51 pages • 1 hour read
“Americans have a taste for a ‘democracy of manners,’ which is different from real democracy. Voters accept huge disparities in wealth, while expecting their elected leaders to appear to be no different from the rest of us.”
Isenberg cites Donald Trump’s popularity and election as a prime example of this tendency. Working-class voters celebrated his behavior and antics, as they identified themselves with it. Feeling mocked by elites, they enjoyed seeing Trump scorn the etiquette of traditional politics.
“First known as ‘waste people,’ and later ‘white trash,’ marginalized Americans were stigmatized for their inability to be productive, to own property, or to produce healthy and upwardly mobile children – the sense of uplift on which the American dream is predicated.”
Isenberg highlights the historical presence of a white underclass in American society. While the demeaning names have changed throughout history, the underclass has consistently been blamed for its poverty and discriminated against.
“Land was the principal source of wealth, and those without any had little chance to escape servitude.
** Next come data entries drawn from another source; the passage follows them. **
Pentose phosphate pathway in Synchytrium endobioticum

Class: Carbohydrate degradation. Proteins placed by automatic annotation (unreviewed entries).

Sub-pathway: D-ribose 5-phosphate from D-ribulose 5-phosphate (non-oxidative stage)
Step 1 of 1: ribose-5-phosphate isomerase (EC 5.3.1.6). Genes: RKI1 (SeMB42_g05506, A0A507DBU8)
  aldehydo-D-ribose 5-phosphate = D-ribulose 5-phosphate [RHEA:14657]

Sub-pathway: D-glyceraldehyde 3-phosphate and beta-D-fructose 6-phosphate from D-ribose 5-phosphate and D-xylulose 5-phosphate (non-oxidative stage)
Step 2 of 3: transaldolase (EC 2.2.1.2). Genes: SeMB42_g07571 (A0A507BVD7)
  D-sedoheptulose 7-phosphate + D-glyceraldehyde 3-phosphate = D-erythrose 4-phosphate + beta-D-fructose 6-phosphate [RHEA:17053]

Sub-pathway: D-ribulose 5-phosphate from D-glucose 6-phosphate (oxidative stage)
Step 1 of 3: glucose-6-phosphate dehydrogenase (NADP(+)) (EC 1.1.1.49); glucose-6-phosphate dehydrogenase [NAD(P)(+)] (EC 1.1.1.363). Genes: ZWF1 (SeMB42_g03339, A0A507D7V1)
  D-glucose 6-phosphate + NADP(+) = 6-phospho-D-glucono-1,5-lactone + NADPH + H(+) [RHEA:15841]
Step 3 of 3: phosphogluconate dehydrogenase (NADP(+)-dependent, decarboxylating) (EC 1.1.1.44). Genes: SeMB42_g01241 (A0A507DGP1)
  6-phospho-D-gluconate + NADP(+) = D-ribulose 5-phosphate + CO2 + NADPH [RHEA:10116]

Sub-pathway: D-xylulose 5-phosphate from D-ribulose 5-phosphate (non-oxidative stage)
Step 1 of 1: ribulose-phosphate 3-epimerase (EC 5.1.3.1). Genes: RPE1A (SeMB42_g06680, A0A507CJW3), RPE1B (SeMB42_g06683, A0A507CRW7)
  D-ribulose 5-phosphate = D-xylulose 5-phosphate [RHEA:13677]
Pentose phosphate pathway in Tranquillimonas alkanivorans

Class: Carbohydrate degradation. Proteins placed by automatic annotation (unreviewed entries).

Sub-pathway: D-ribose 5-phosphate from D-ribulose 5-phosphate (non-oxidative stage)
Step 1 of 1: ribose-5-phosphate isomerase (EC 5.3.1.6). Genes: rpiA (SAMN04488047_101187, A0A1I5KLH7)
  aldehydo-D-ribose 5-phosphate = D-ribulose 5-phosphate [RHEA:14657]

Sub-pathway: D-glyceraldehyde 3-phosphate and beta-D-fructose 6-phosphate from D-ribose 5-phosphate and D-xylulose 5-phosphate (non-oxidative stage)
Step 2 of 3: transaldolase (EC 2.2.1.2). Genes: tal (SAMN04488047_103143, A0A1I5N8C0)
  D-sedoheptulose 7-phosphate + D-glyceraldehyde 3-phosphate = D-erythrose 4-phosphate + beta-D-fructose 6-phosphate [RHEA:17053]

Sub-pathway: D-ribulose 5-phosphate from D-glucose 6-phosphate (oxidative stage)
Step 1 of 3: glucose-6-phosphate dehydrogenase (NADP(+)) (EC 1.1.1.49); glucose-6-phosphate dehydrogenase [NAD(P)(+)] (EC 1.1.1.363). Genes: zwf (SAMN04488047_104158, A0A1I5NZJ9)
  D-glucose 6-phosphate + NADP(+) = 6-phospho-D-glucono-1,5-lactone + NADPH + H(+) [RHEA:15841]
Step 2 of 3: 6-phosphogluconolactonase (EC 3.1.1.31). Genes: pgl (SAMN04488047_104159, A0A1I5NZH0)
  6-phospho-D-glucono-1,5-lactone + H2O = 6-phospho-D-gluconate + H(+) [RHEA:12556]
Pentose phosphate pathway in Pseudocercospora eumusae

Class: Carbohydrate degradation. Proteins placed by automatic annotation (unreviewed entries).

Sub-pathway: D-ribose 5-phosphate from D-ribulose 5-phosphate (non-oxidative stage)
Step 1 of 1: ribose-5-phosphate isomerase (EC 5.3.1.6). Genes: AC578_4821 (A0A139HLC7)
  aldehydo-D-ribose 5-phosphate = D-ribulose 5-phosphate [RHEA:14657]

Sub-pathway: D-glyceraldehyde 3-phosphate and beta-D-fructose 6-phosphate from D-ribose 5-phosphate and D-xylulose 5-phosphate (non-oxidative stage)
Step 2 of 3: transaldolase (EC 2.2.1.2). Genes: AC578_2059 (A0A139H8P2)
  D-sedoheptulose 7-phosphate + D-glyceraldehyde 3-phosphate = D-erythrose 4-phosphate + beta-D-fructose 6-phosphate [RHEA:17053]

Sub-pathway: D-ribulose 5-phosphate from D-glucose 6-phosphate (oxidative stage)
Step 1 of 3: glucose-6-phosphate dehydrogenase (NADP(+)) (EC 1.1.1.49); glucose-6-phosphate dehydrogenase [NAD(P)(+)] (EC 1.1.1.363). Genes: AC578_7052 (A0A139GWM8)
  D-glucose 6-phosphate + NADP(+) = 6-phospho-D-glucono-1,5-lactone + NADPH + H(+) [RHEA:15841]
Step 3 of 3: phosphogluconate dehydrogenase (NADP(+)-dependent, decarboxylating) (EC 1.1.1.44). Genes: AC578_6171 (A0A139H999), AC578_3801 (A0A139HFJ1)
  6-phospho-D-gluconate + NADP(+) = D-ribulose 5-phosphate + CO2 + NADPH [RHEA:10116]

Sub-pathway: D-xylulose 5-phosphate from D-ribulose 5-phosphate (non-oxidative stage)
Step 1 of 1: ribulose-phosphate 3-epimerase (EC 5.1.3.1). Genes: AC578_10698 (A0A139HJA3)
  D-ribulose 5-phosphate = D-xylulose 5-phosphate [RHEA:13677]
Pentose phosphate pathway in Pseudomonas baltica

Class: Carbohydrate degradation. Proteins placed by automatic annotation (unreviewed entries).

Sub-pathway: D-ribose 5-phosphate from D-ribulose 5-phosphate (non-oxidative stage)
Step 1 of 1: ribose-5-phosphate isomerase (EC 5.3.1.6). Genes: rpiA (H7993_14785, A0A7X1G749)
  aldehydo-D-ribose 5-phosphate = D-ribulose 5-phosphate [RHEA:14657]

Sub-pathway: D-glyceraldehyde 3-phosphate and beta-D-fructose 6-phosphate from D-ribose 5-phosphate and D-xylulose 5-phosphate (non-oxidative stage)
Step 2 of 3: transaldolase (EC 2.2.1.2). Genes: tal (H7993_01065, A0A7X1G379)
  D-sedoheptulose 7-phosphate + D-glyceraldehyde 3-phosphate = D-erythrose 4-phosphate + beta-D-fructose 6-phosphate [RHEA:17053]

Sub-pathway: D-ribulose 5-phosphate from D-glucose 6-phosphate (oxidative stage)
Step 1 of 3: glucose-6-phosphate dehydrogenase (NADP(+)) (EC 1.1.1.49); glucose-6-phosphate dehydrogenase [NAD(P)(+)] (EC 1.1.1.363). Genes: zwf (H7993_01930, A0A7X1G295), zwf (H7993_09100, A0A7X1G4W1)
  D-glucose 6-phosphate + NADP(+) = 6-phospho-D-glucono-1,5-lactone + NADPH + H(+) [RHEA:15841]
Step 2 of 3: 6-phosphogluconolactonase (EC 3.1.1.31). Genes: pgl (H7993_09095, A0A7X1G6D8)
  6-phospho-D-glucono-1,5-lactone + H2O = 6-phospho-D-gluconate + H(+) [RHEA:12556]

Not placed at a step:
Other members. Genes: gnd (H7993_01925, A0A7X1G2A0)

It was the stigma of landlessness that would leave its mark on white trash from this day forward.”
From the earliest settlements in Puritan Massachusetts and Jamestown, Virginia, those without land were expendable. In Jamestown, they were literally worked to death. Many of the early immigrants were expelled from England and under contract to serve. They had no chance of acquiring property. Land ownership is vital to building wealth.